The sequence in which Psylocke gently coerces her teammates into giving up their lives as they know them is one of the most unsettling moments in Claremont’s initial 17 year run on the series. Colossus, Dazzler, and Havok question the logic of running away – surely these four immensely powerful superheroes could hold their own against a group of psychos they’d already defeated once before – but Psylocke nudges them through regardless. Havok is the one to openly question whether he or the others have been psychically hijacked, but is still forced through the portal.
It’s not entirely clear why Psylocke makes this extreme decision. She’s the most physically vulnerable character and probably the most afraid of a gang of maniacs with machine guns, so it checks out that she’d be the least inclined to face them. It’s a decision that comes as much out of her physical anxieties as her ruthlessness, a character trait that had been slowly evidencing itself over the past few years of issues. She was a demure, posh British girl on the surface, but as cold and cruel as Magneto when she had to be.

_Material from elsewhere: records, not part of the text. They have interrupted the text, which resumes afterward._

Carnitine biosynthesis in Filobasidium floriforme

Class: Amine and polyamine biosynthesis. Proteins placed by automatic annotation (unreviewed entries).

Member: trimethyllysine dioxygenase (EC 1.14.11.8). Genes: FFLO_04975 (A0A8K0JHT8)
  N(6),N(6),N(6)-trimethyl-L-lysine + 2-oxoglutarate + O2 = (3S)-3-hydroxy-N(6),N(6),N(6)-trimethyl-L-lysine + succinate + CO2 [RHEA:14181]
Organism: Aegotheles bennettii. Proteins placed by automatic annotation (unreviewed entries).

Member: trimethyllysine dioxygenase (EC 1.14.11.8). Genes: Tmlhe (AEGBEN_R13879, A0A7K6U1L0)
  N(6),N(6),N(6)-trimethyl-L-lysine + 2-oxoglutarate + O2 = (3S)-3-hydroxy-N(6),N(6),N(6)-trimethyl-L-lysine + succinate + CO2 [RHEA:14181]

Pathway: carnitine biosynthesis (amine and polyamine biosynthesis) in Aegotheles bennettii.
Carnitine biosynthesis in Drosophila guanche

Class: Amine and polyamine biosynthesis. Proteins placed by automatic annotation (unreviewed entries).

Member: trimethyllysine dioxygenase (EC 1.14.11.8). Genes: DGUA_6G017312 (A0A3B0JK47)
  N(6),N(6),N(6)-trimethyl-L-lysine + 2-oxoglutarate + O2 = (3S)-3-hydroxy-N(6),N(6),N(6)-trimethyl-L-lysine + succinate + CO2 [RHEA:14181]
Other members. Genes: DGUA_6G001474 (A0A3B0IZZ0), DGUA_6G018978 (A0A3B0K3D7), DGUA_6G019343 (A0A3B0KUV1)
Chromatin organisation > nucleosome remodeling > other chromatin remodeling activities > SMARCAL1-like group
Triticum aestivum, MapMan bin assignment (PLAZA 5.0)

Identifier: 12.4.8.4
Parent terms: is a Chromatin organisation > nucleosome remodeling > other chromatin remodeling activities
Child terms with annotated genes: Chromatin organisation > nucleosome remodeling > other chromatin remodeling activities > SMARCAL1-like group > chromatin remodeling factor (SMARCAL1) (6)

Chromatin organisation > nucleosome remodeling > other chromatin remodeling activities > SMARCAL1-like group > chromatin remodeling factor (SMARCAL1) (6):
LOC123044062, LOC123044330, LOC123051939, LOC123052193, LOC123187819, LOC123188058
A KEGG organism pathway
Organism: Methanobacterium formicicum BRM9 (Prokaryotes > Archaea > Methanobacteriota > Methanobacterium)

[Reaction sequence 1]
1. Acetyl-CoA => Pyruvate. 2 Reduced ferredoxin + Acetyl-CoA + CO2 + 2 H+ <=> 2 Oxidized ferredoxin + Pyruvate + CoA (R01196, EC 1.2.7.1, 1.2.7.11). Catalysed by pyruvate ferredoxin oxidoreductase alpha subunit: porA (BRM9_0771); pyruvate ferredoxin oxidoreductase beta subunit: porB (BRM9_0772); pyruvate ferredoxin oxidoreductase delta subunit: porD (BRM9_0770); pyruvate ferredoxin oxidoreductase gamma subunit: porC (BRM9_0769); 2-oxoglutarate/2-oxoacid ferredoxin oxidoreductase subunit alpha: korA (BRM9_2084), BRM9_2122; 2-oxoglutarate/2-oxoacid ferredoxin oxidoreductase subunit beta: korB (BRM9_2083), BRM9_2121.
2. Pyruvate => Oxaloacetate. ATP + Pyruvate + HCO3- <=> ADP + Orthophosphate + Oxaloacetate (R00344, EC 6.4.1.1). Catalysed by pyruvate carboxylase subunit A: pycA (BRM9_0410); pyruvate carboxylase subunit B: pycB (BRM9_0885).
3. Oxaloacetate => (S)-Malate. (S)-Malate + NAD+ <=> Oxaloacetate + NADH + H+ (R00342, EC 1.1.1.37). Catalysed by malate dehydrogenase: mdh (BRM9_0641).
4. (S)-Malate <=> Fumarate. (S)-Malate <=> Fumarate + H2O (R01082, EC 4.2.1.2). Catalysed by fumarate hydratase subunit alpha: fumA2 (BRM9_0775), fumA3 (BRM9_0829); fumarate hydratase subunit beta: fumA4 (BRM9_0900), fumA1 (BRM9_0439).
5. Fumarate <=> Succinate. Fumarate + Coenzyme M + Coenzyme B <=> Succinate + Coenzyme M 7-mercaptoheptanoylthreonine-phosphate heterodisulfide (R10660, EC 1.3.4.1). Catalysed by fumarate reductase (CoM/CoB) subunit A: sdhA (BRM9_0092); fumarate reductase (CoM/CoB) subunit B: sdhB (BRM9_0542).
6. Succinate => Succinyl-CoA. ATP + Succinate + CoA <=> ADP + Orthophosphate + Succinyl-CoA (R00405, EC 6.2.1.5). Catalysed by succinyl-CoA synthetase alpha subunit: sucD (BRM9_0581); succinyl-CoA synthetase beta subunit: sucC (BRM9_2081).
7. Succinyl-CoA => 2-Oxoglutarate. 2 Reduced ferredoxin + Succinyl-CoA + CO2 + 2 H+ <=> 2 Oxidized ferredoxin + 2-Oxoglutarate + CoA (R01197, EC 1.2.7.11, 1.2.7.3). Catalysed by 2-oxoglutarate/2-oxoacid ferredoxin oxidoreductase subunit alpha: korA, BRM9_2122; 2-oxoglutarate/2-oxoacid ferredoxin oxidoreductase subunit beta: korB, BRM9_2121; 2-oxoglutarate ferredoxin oxidoreductase subunit delta: korD (BRM9_2085); 2-oxoglutarate ferredoxin oxidoreductase subunit gamma: korC (BRM9_2082).

[Further reactions]
* Acetoacetyl-CoA => Acetyl-CoA. 2 Acetyl-CoA <=> CoA + Acetoacetyl-CoA (R00238, EC 2.3.1.9). Catalysed by acetyl-CoA C-acetyltransferase: BRM9_1452.
* Pyruvate => Phosphoenolpyruvate. ATP + Pyruvate + H2O <=> AMP + Phosphoenolpyruvate + Orthophosphate (R00199, EC 2.7.9.2). Catalysed by pyruvate, water dikinase: ppsA1 (BRM9_0902), ppsA2 (BRM9_1511).
* CO2 => CO. CO + H2O + 2 Oxidized ferredoxin <=> CO2 + 2 Reduced ferredoxin + 2 H+ (R07157, EC 1.2.7.4). Catalysed by anaerobic carbon-monoxide dehydrogenase iron sulfur subunit: porE (BRM9_0773), porF (BRM9_0774).
* CO + 5-Methyltetrahydrofolate => Acetyl-CoA + Tetrahydrofolate. Tetrahydrofolate + Acetyl-CoA <=> 5-Methyltetrahydrofolate + CoA + CO (R10243, EC 2.1.1.258, 2.3.1.169). Catalysed by acetyl-CoA decarbonylase/synthase, CODH/ACS complex subunit delta: cdhD (BRM9_0797); acetyl-CoA decarbonylase/synthase, CODH/ACS complex subunit gamma: cdhE (BRM9_0796).
* Acetate => Acetyl-CoA. ATP + Acetate + CoA <=> AMP + Diphosphate + Acetyl-CoA (R00235, EC 6.2.1.1). Catalysed by acetyl-CoA synthetase: acsA1 (BRM9_0010), acsA3 (BRM9_1256), acsA4 (BRM9_2126), acsA2 (BRM9_0697).

[Compounds on the map]
CO2; Pyruvate; Acetyl-CoA; 2-Oxoglutarate; Acetate; Oxaloacetate; Succinate; Glyoxylate; Formate; Phosphoenolpyruvate; Malonyl-CoA; Succinyl-CoA; Propanoyl-CoA; Tetrahydrofolate; Fumarate; 5,10-Methylenetetrahydrofolate; (S)-Malate; Citrate; 3-Oxopropanoate; Acetyl phosphate; Succinate semialdehyde; 10-Formyltetrahydrofolate; CO; HCO3-; Isocitrate; Acetoacetyl-CoA; cis-Aconitate; 5-Methyltetrahydrofolate; 5,10-Methenyltetrahydrofolate; (3S)-Citryl-CoA; (S)-Methylmalonyl-CoA; Crotonoyl-CoA; Propenoyl-CoA; 4-Hydroxybutanoic acid; (3S)-Citramalyl-CoA; 3-Hydroxypropanoate; (S)-3-Hydroxybutanoyl-CoA; (R)-Methylmalonyl-CoA; L-Malyl-CoA; 3-Hydroxypropionyl-CoA; L-erythro-3-Methylmalyl-CoA; 2-Methylfumaryl-CoA; 4-Hydroxybutyryl-CoA; 3-Methylfumaryl-CoA

Name of this pathway: Carbon fixation pathways in prokaryotes - Methanobacterium formicicum BRM9
KEGG pathway mfc00720
Class: Metabolism > Energy metabolism

Carbon fixation is an important pathway for autotrophs living in various environments. Plants and cyanobacteria fix CO2 as organic compounds using solar energy mainly by the reductive pentose phosphate cycle (also called Calvin cycle, Calvin-Benson cycle, or Calvin-Benson-Bassham cycle). There are, at least, five additional carbon fixation pathways known to exist in autotrophic bacteria and archaea, which differ in reducing compounds, energy source, and oxygen sensitivity of enzymes. (i) The reductive citric acid cycle (Arnon-Buchanan cycle) is found in microaerophiles and anaerobes, such as green sulfur bacteria. In one complete turn of this cycle, four molecules of CO2 are fixed by the enzymes that are sensitive to oxygen, resulting in the production of one molecule of oxaloacetate, which is itself an intermediate of the cycle. (ii) The reductive acetyl-CoA pathway (Wood-Ljungdahl pathway) is found in strictly anaerobic bacteria and archaea (Proteobacteria, Planctomycetes, Spirochaetes, and Euryarchaeota), some of which are methane-forming. A bifunctional enzyme, carbon monoxide dehydrogenase/acetyl-CoA synthase, catalyzes the reactions from CO2 to CO and from CO2 to a methyl group, and then to generate acetyl-CoA. (iii) The 3-hydroxypropionate bicycle is found in some green non-sulphur bacteria of the family Chloroflexaceae. In one complete turn of this bicycle, three molecules of bicarbonate are converted into one molecule of pyruvate. In addition, this bicycle provides the secondary benefit of useful intermediates for biosynthesis: acetyl-CoA, glyoxylate, and succinyl-CoA. (iv) The hydroxypropionate-hydroxybutyrate cycle is found in aerobic Crenarchaeota, Acidianus, Metallosphaera, and Sulfolobales. Some of the intermediates and the carboxylation reactions are the same as in the 3-hydroxypropionate bicycle. One complete turn of this cycle generates two molecules of acetyl-CoA, one of which is reutilized in the the cycle and the other is removed for cell material biosynthesis. (v) The dicarboxylate-hydroxybutyrate cycle was named after its intermediates: succinate (a kind of dicarboxylate) and hydroxybutyrate. This cycle has been found only in Ignicoccus hospitals, a strictly anaerobic hyperthermophilic archaea. Recent genome study suggests that this cycle may exist in Desulfurococcales (to which Ignicoccus belongs) and Thermoproteales (a taxon close to the origin of archaea). The first half of the cycle, from acetyl-CoA to succinate-CoA, corresponds to the reductive citric acid cycle and the latter half of the cycle, from succinate-CoA to two molecules of acetyl-CoA, corresponds to the hydroxypropionate-hydroxybutyrate cycle.

[Modules complete in this genome]
* Incomplete reductive citrate cycle, acetyl-CoA => oxoglutarate (M00620)

[Related pathways]
* Carbon fixation by Calvin cycle
L-alanine degradation via dehydrogenase pathway in Actinokineospora cianjurensis

Class: Amino-acid degradation. Proteins placed by automatic annotation (unreviewed entries).

Sub-pathway: NH(3) and pyruvate from L-alanine
Step 1 of 1: alanine dehydrogenase (EC 1.4.1.1). Genes: CLV68_1662 (A0A421B9Z5)
  L-alanine + NAD(+) + H2O = pyruvate + NH4(+) + NADH + H(+) [RHEA:18405]
L-alanine degradation via dehydrogenase pathway in Macrococcus epidermidis

Class: Amino-acid degradation. Proteins placed by automatic annotation (unreviewed entries).

Sub-pathway: NH(3) and pyruvate from L-alanine
Step 1 of 1: alanine dehydrogenase (EC 1.4.1.1). Genes: ald (BHU61_06330, A0A327ZYC4)
  L-alanine + NAD(+) + H2O = pyruvate + NH4(+) + NADH + H(+) [RHEA:18405]
L-alanine degradation via dehydrogenase pathway in Nonomuraea solani

Class: Amino-acid degradation. Proteins placed by automatic annotation (unreviewed entries).

Sub-pathway: NH(3) and pyruvate from L-alanine
Step 1 of 1: alanine dehydrogenase (EC 1.4.1.1). Genes: SAMN05444920_103690 (A0A1H6BW78), SAMN05444920_105554 (A0A1H6DJY4)
  L-alanine + NAD(+) + H2O = pyruvate + NH4(+) + NADH + H(+) [RHEA:18405]
L-alanine degradation via dehydrogenase pathway in Paenibacillus lutimineralis

Class: Amino-acid degradation. Proteins placed by automatic annotation (unreviewed entries).

Sub-pathway: NH(3) and pyruvate from L-alanine
Step 1 of 1: alanine dehydrogenase (EC 1.4.1.1). Genes: ald (EI981_27195, A0A3Q9IF63)
  L-alanine + NAD(+) + H2O = pyruvate + NH4(+) + NADH + H(+) [RHEA:18405]
L-alanine degradation via dehydrogenase pathway in Streptomyces malaysiensis

Class: Amino-acid degradation. Proteins placed by automatic annotation (unreviewed entries).

Sub-pathway: NH(3) and pyruvate from L-alanine
Step 1 of 1: alanine dehydrogenase (EC 1.4.1.1). Genes: SMF913_12391 (A0A2J7Z7W1)
  L-alanine + NAD(+) + H2O = pyruvate + NH4(+) + NADH + H(+) [RHEA:18405]
Organism: Solanum tuberosum
Source: MapMan bin assignment (PLAZA 5.0)

Genes assigned to this bin (1):
- LOC102589792 (E3 ubiquitin-protein ligase CHIP)

MapMan bin: Protein homeostasis > ubiquitin-proteasome system > ubiquitin-fold protein conjugation > ubiquitin conjugation (ubiquitylation) > ubiquitin-ligase E3 activities > U-Box E3 ligase activities > bifunctional co-chaperone and E3 ubiquitin ligase (CHIP)
Identifier: 19.2.2.1.4.2.3
Parent terms: is a Protein homeostasis > ubiquitin-proteasome system > ubiquitin-fold protein conjugation > ubiquitin conjugation (ubiquitylation) > ubiquitin-ligase E3 activities > U-Box E3 ligase activities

Psylocke’s decision sets in motion nearly two years of plot, as the X-Men gradually reappear in “new lives” after passing through the Siege Perilous, but more importantly sets up the most drastic and lasting change to her character for about 30 years. A few issues later, in the first full X-Men storyline illustrated by Jim Lee, Psylocke would surface in Hong Kong, to be transformed by the Mandarin and the criminal organization The Hand into their perfect weapon – a psychic ninja assassin. As part of the process, they gave her an entirely new Asian body. Psylocke, the woman who forced her friends to give up their lives and identities, had been stripped of her mind, her agency, and her body itself. It’s a cruel karmic punishment.
Claremont had been obsessed with psychic possession, body swaps, and variations on physical and psychological domination and subjugation for years – almost always a reflection of his obsession with kink – but this was by far the most radical move he’d made, and the most lasting. Psylocke’s transformation into an Asian woman was only recently undone in 2018, mostly out of concern that it was problematic in racial terms. It was, for sure. But it’s also deeply fascinating, and created many opportunities to delve into the character’s complicated relationship with both her body and mind, as well as allowing for a creepy subtext about British colonialism.
“Fever Dream” is as bleak as X-Men stories get, which is really saying something. Near the end of the issue, the Reavers’ leader Donald Pierce destroys the Siege Perilous, refusing to give Wolverine the option to escape through it, and casting some doubt on what might happen to the other characters as a result. But there’s some hope. Jubilee, then a brand new character who had secretly stowed away at the X-Men’s compound, witnesses Wolverine’s crucifixion, but also sees him tear himself off the cross. On the final page, the two meet for the first time. The broken, bloodied hero addresses her in the last panel: “So, kid…you gonna give a fella a hand, or what?”